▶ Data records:
Column: pcbi.1010761.s009.xlsx-Epi_GEMs-V6100
Genes (29): ZBTB32, CD93, ZNF28, ZNF43, SRGN, ZNF134, MXRA8, SGIP1, LYVE1, TRIM66, KLHL17, ADGRG3, TFEC, ZNF347, FBP1, IQCN, SHISAL2A, FMO5, CLNK, GPR171, ARL17B, SIT1, ABCD2, SERP2, GAPDH, GRN, HP, PLCL2, NNMT

Column: pcbi.1010761.s009.xlsx-Epi_GEMs-V6101
Genes (32): TAL1, MME, RNASE6, PID1, DIPK2B, CD4, NMUR1, MXRA8, FDXACB1, CARMIL2, FAM221A, NPIPB15, SLC1A7, SCN1B, CD200, LIF, C5AR1, PI16, CD180, ODAPH, RNF125, ST6GAL1, SPINK2, ZXDA, PLA2G7, WFDC1, CEACAM5, KLHL17, COL3A1, SYT5, TMPRSS6, ADAMTS10

Column: pcbi.1010761.s009.xlsx-Epi_GEMs-V6102
Genes (34): CD3G, ZNF699, TCEANC, OTOA, CD40LG, MYO7A, KLHL17, DHRS9, ACKR1, ZNF793, TRIM46, SIGLEC7, LRRC2, SLC16A10, TUBB2B, ZNF708, TYROBP, CDH11, TMEM143, HLX, ZNF665, ASAH1, ERMN, KCNA3, EBLN2, FPR3, EREG, TSPAN2, FCGR1A, TNFRSF13B, MXRA8, ZEB2, ZNF417, GABRP

Column: pcbi.1010761.s009.xlsx-Epi_GEMs-V6103
Genes (39): MPEG1, NCKAP5L, ENHO, FOXO4, MXRA8, ZNF382, TPCN2, C3AR1, SCML4, CD33, RGS16, ASGR1, JAM2, BPIFB1, CD28, KLHL17, DOK3, ENPP2, SPNS3, THY1, ARL11, ABCD2, CDH11, SLA2, L3MBTL4, HAL, C19orf38, ZBTB10, GNG11, CCDC180, PDGFD, ZNF549, KCNK12, FAM78A, WBP2NL, CMTM2, CRTAM, ZNF624, LGALS2

Column: pcbi.1010761.s009.xlsx-Epi_GEMs-V6104
Genes (36): S100B, PID1, MUCL1, PRR5L, RGS13, POU2AF1, COLGALT2, KLHL17, MXRA8, GOLGA8Q, ADAP2, ALPL, MB, OLFML3, MS4A7, GNG7, INSL3, DUOX2, WFDC2, TOX, MARCO, MME, SIRPG, MAP1A, BIRC5, ATP8A1, NPIPB15, DGAT2, S100A11, TNFSF15, IRF8, UTS2, SLC16A6, HOXD9, LRRC15, KRT23

Column: pcbi.1010761.s009.xlsx-Epi_GEMs-V6105
Genes (37): CDH11, FRMD3, RPL3, WNT2, NFAM1, FBP1, ZFYVE28, GPR18, CCDC141, CABP4, KLHL17, FCRL2, PEAR1, CAPN3, PLPPR2, NTNG2, HOXD9, RADX, TNFSF8, TLR7, PDE6G, THBS2, OLFML3, MXRA8, SH2D1B, IL26, ADGRE1, MS4A2, TAL1, FAM78A, ZNF439, SLC6A14, PIK3AP1, ACTL8, CLEC12A, IL17RB, ANPEP

Column: pcbi.1010761.s009.xlsx-Epi_GEMs-V6106
Genes (37): MCEMP1, CCDC3, MXRA8, RGS4, ABCA4, LILRA4, GPRIN3, ZNF43, TNFRSF17, IL18RAP, ZNF320, AFF3, KCNQ1, PRH1, COL5A1, RNASE7, DUOX2, PDZD4, TUBB2B, KLHL17, TREM2, CLDN3, BRICD5, YPEL4, COX4I2, CCDC180, LRCOL1, RAB39B, SCGB1A1, FAM25A, LDB2, NCR1, SEZ6, COL4A2, SLC6A16, MAP2K6, CD40LG

Column: pcbi.1010761.s009.xlsx-Epi_GEMs-V6107
Genes (38): PITPNM2, TIMD4, ZNF160, SPRR2F, KLHL17, KLHDC1, RECK, IL2RA, PRSS23, PDCD1, DNAAF1, KLRG1, PLAAT2, UBASH3A, PIP, RNF157, DHRS9, PDE6G, FCER2, CD6, SFRP4, SLAMF6, GRAMD1B, CD244, COL8A1, ZNF345, IRF8, MXRA8, SPRR2E, MAML3, MSR1, ERMN, PILRA, GPR18, MYH11, CLEC4C, KCNK12, ERP27

Column: pcbi.1010761.s009.xlsx-Epi_GEMs-V6108
Genes (39): FAM184A, ADAM19, BACH2, ZNF671, PCED1B, CCRL2, MLC1, VCAN, ZCCHC18, DISC1, ITK, DRAXIN, NTNG2, ABTB3, CLEC14A, RCSD1, PDGFRL, ZNF568, MXRA8, CABP4, FGF4, ADPRH, TMEM100, MMP11, CAVIN1, KLHL17, KAT2B, GTSF1, CD300LB, DPP4, AMY2B, GHRL, CTSG, ZFP82, CD163, RELN, CXCR5, KCNE4, ACP6

Column: pcbi.1010761.s009.xlsx-Epi_GEMs-V6109
Genes (36): PI16, MLC1, PKHD1L1, MS4A2, PTBP2, ARRDC5, FGFBP2, FAXDC2, TNFRSF9, CALCRL, SIGLEC1, PRKAR2B, MASP1, PARD6A, ERP27, PRKCB, PECAM1, ZKSCAN3, FOXO4, CALML5, BRSK1, FLVCR2, CSF2, MXRA8, DTHD1, CAVIN2, MZB1, ANXA3, NRG1, MMP7, KLHL17, MYO7A, LIPT2, SNED1, PTGDR, MNDA

Column: pcbi.1010761.s009.xlsx-Epi_GEMs-V6110
Genes (34): BFSP2, OMD, MYB, UCN, MCEMP1, GPR18, TIPE2, TKTL1, MS4A2, MXRA8, CHIT1, MYEF2, MS4A6A, KLHL17, TOX, ZBTB32, LY9, PDE2A, KIAA1958, EDNRB, ZNF879, RHOU, FMO5, GAB3, RASA3, RGS4, C1QC, HP, LYPD2, TPSB2, JAKMIP2, DNAAF1, SYNGAP1, CCDC141

Column: pcbi.1010761.s009.xlsx-Epi_GEMs-V6111
Genes (35): C5AR2, CELA1, CXorf65, GBP5, MUCL1, NPIPB4, KRT5, SLC14A1, CTSW, MLC1, TNFSF4, TTC16, CHRNA1, WDFY4, GPR183, SRPX, NATD1, NNMT, BFSP2, IL21R, AOC1, WNT2, MXRA8, FSD1, SCGB3A1, GSDMB, C11orf21, KLHL17, PDE2A, DNASE1L3, CD24, BCKDHA, SIT1, ZNF582, KLHL15

Column: pcbi.1010761.s009.xlsx-Epi_GEMs-V6112
Genes (32): FILIP1, CPVL, SRPX, CDH6, PRKCB, SLAMF1, MYH11, CD209, MRPL38, GIMAP6, CD22, RTN1, MXRA8, ADGRG3, CD244, TLR4, S1PR3, ADGRE2, GPR27, KIF19, PIGR, SEMA7A, ZBP1, NCAM1, SBK1, CASS4, SCIMP, COLEC12, SLC43A1, KLHL17, MARCO, ATG9B

Column: pcbi.1010761.s009.xlsx-Epi_GEMs-V6113
Genes (36): CLEC14A, MESP1, ADGRG3, MGST1, DRC2, MXRA8, CD248, MEF2C, CFP, RCAN2, SPP1, PILRA, VCAN, PIK3CD, ZCCHC18, IL10, TFPI, CYBB, ZNF257, KLHL17, ELMO1, GIMAP5, ELF3, LIM2, CYGB, KLRC1, TIMP2, FILIP1, MPZ, CXCR2, CXCL5, HGF, SMPD3, OSGEPL1, PI16, MS4A1

Column: pcbi.1010761.s009.xlsx-Epi_GEMs-V6114
Genes (31): GHRL, FABP3, FLT4, RGS13, PDK4, NHLRC4, ATG9B, CD24, GGT1, IGLL5, RAMP3, MXRA8, RIN3, CCDC142, EBI3, KLHL6, VCAN, ACTR3B, DIO2, KRT75, BRSK1, RNASE2, RAB31, IL2, TMEM131L, KLHL17, RGS4, SPI1, ZNF382, CD28, CD163

Column: pcbi.1010761.s009.xlsx-Epi_GEMs-V6115
Genes (34): ZNF736, SHISA2, ABCB1, KLHL17, GLT1D1, RAB37, TASL, ITK, TNFRSF13B, LRRK2, MXRA8, TSPOAP1, RUNX1T1, KLK1, MMP12, P2RY10, SPARC, JAM2, CTSZ, GPA33, ZEB1, ST8SIA4, ACSL6, CCDC144A, CD300LF, XCL2, OTOA, IGFBP7, ADAM28, MRGPRF, CCN5, TESC, SLFN12L, CYYR1

Column: pcbi.1010761.s009.xlsx-Epi_GEMs-V6116
Genes (31): TET3, CPNE5, CD1E, ICOS, CD1D, RASA3, MATK, FCER2, GNGT2, JAM2, CLEC10A, LILRA1, MEOX1, LRRC17, ABCB1, AGR3, MXRA8, KLHL17, TLR10, CD28, TFR2, LYG2, TNFSF15, KRT1, FXYD2, KCNE4, CCR10, SCGB1A1, CARNS1, ZIK1, ACTG2

Column: pcbi.1010761.s009.xlsx-Epi_GEMs-V6117
Genes (34): GTF2H2C, CLDN10, CD163, CRACR2A, VSIG4, IL9R, MMP13, CDA, SIRPG, NPC2, CYBB, S1PR3, CCDC152, SYT11, SLC18A2, THBS2, IL18RAP, MXRA8, EBF1, LILRB2, CARNS1, NCAM1, ZNF624, RUNX1T1, LIMS2, MRC1, CD19, KLHL17, CFP, RIC3, LILRB1, ERP27, FCRL1, CLEC12A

▶ Goal of the exercise: Print the line containing "KLHL17, MARCO, ATG9B", then every line after it through the last line of the records, each exactly as written; nothing else belongs in the answer.

▶ Output for this exercise:
Genes (32): FILIP1, CPVL, SRPX, CDH6, PRKCB, SLAMF1, MYH11, CD209, MRPL38, GIMAP6, CD22, RTN1, MXRA8, ADGRG3, CD244, TLR4, S1PR3, ADGRE2, GPR27, KIF19, PIGR, SEMA7A, ZBP1, NCAM1, SBK1, CASS4, SCIMP, COLEC12, SLC43A1, KLHL17, MARCO, ATG9B

Column: pcbi.1010761.s009.xlsx-Epi_GEMs-V6113
Genes (36): CLEC14A, MESP1, ADGRG3, MGST1, DRC2, MXRA8, CD248, MEF2C, CFP, RCAN2, SPP1, PILRA, VCAN, PIK3CD, ZCCHC18, IL10, TFPI, CYBB, ZNF257, KLHL17, ELMO1, GIMAP5, ELF3, LIM2, CYGB, KLRC1, TIMP2, FILIP1, MPZ, CXCR2, CXCL5, HGF, SMPD3, OSGEPL1, PI16, MS4A1

Column: pcbi.1010761.s009.xlsx-Epi_GEMs-V6114
Genes (31): GHRL, FABP3, FLT4, RGS13, PDK4, NHLRC4, ATG9B, CD24, GGT1, IGLL5, RAMP3, MXRA8, RIN3, CCDC142, EBI3, KLHL6, VCAN, ACTR3B, DIO2, KRT75, BRSK1, RNASE2, RAB31, IL2, TMEM131L, KLHL17, RGS4, SPI1, ZNF382, CD28, CD163

Column: pcbi.1010761.s009.xlsx-Epi_GEMs-V6115
Genes (34): ZNF736, SHISA2, ABCB1, KLHL17, GLT1D1, RAB37, TASL, ITK, TNFRSF13B, LRRK2, MXRA8, TSPOAP1, RUNX1T1, KLK1, MMP12, P2RY10, SPARC, JAM2, CTSZ, GPA33, ZEB1, ST8SIA4, ACSL6, CCDC144A, CD300LF, XCL2, OTOA, IGFBP7, ADAM28, MRGPRF, CCN5, TESC, SLFN12L, CYYR1

Column: pcbi.1010761.s009.xlsx-Epi_GEMs-V6116
Genes (31): TET3, CPNE5, CD1E, ICOS, CD1D, RASA3, MATK, FCER2, GNGT2, JAM2, CLEC10A, LILRA1, MEOX1, LRRC17, ABCB1, AGR3, MXRA8, KLHL17, TLR10, CD28, TFR2, LYG2, TNFSF15, KRT1, FXYD2, KCNE4, CCR10, SCGB1A1, CARNS1, ZIK1, ACTG2

Column: pcbi.1010761.s009.xlsx-Epi_GEMs-V6117
Genes (34): GTF2H2C, CLDN10, CD163, CRACR2A, VSIG4, IL9R, MMP13, CDA, SIRPG, NPC2, CYBB, S1PR3, CCDC152, SYT11, SLC18A2, THBS2, IL18RAP, MXRA8, EBF1, LILRB2, CARNS1, NCAM1, ZNF624, RUNX1T1, LIMS2, MRC1, CD19, KLHL17, CFP, RIC3, LILRB1, ERP27, FCRL1, CLEC12A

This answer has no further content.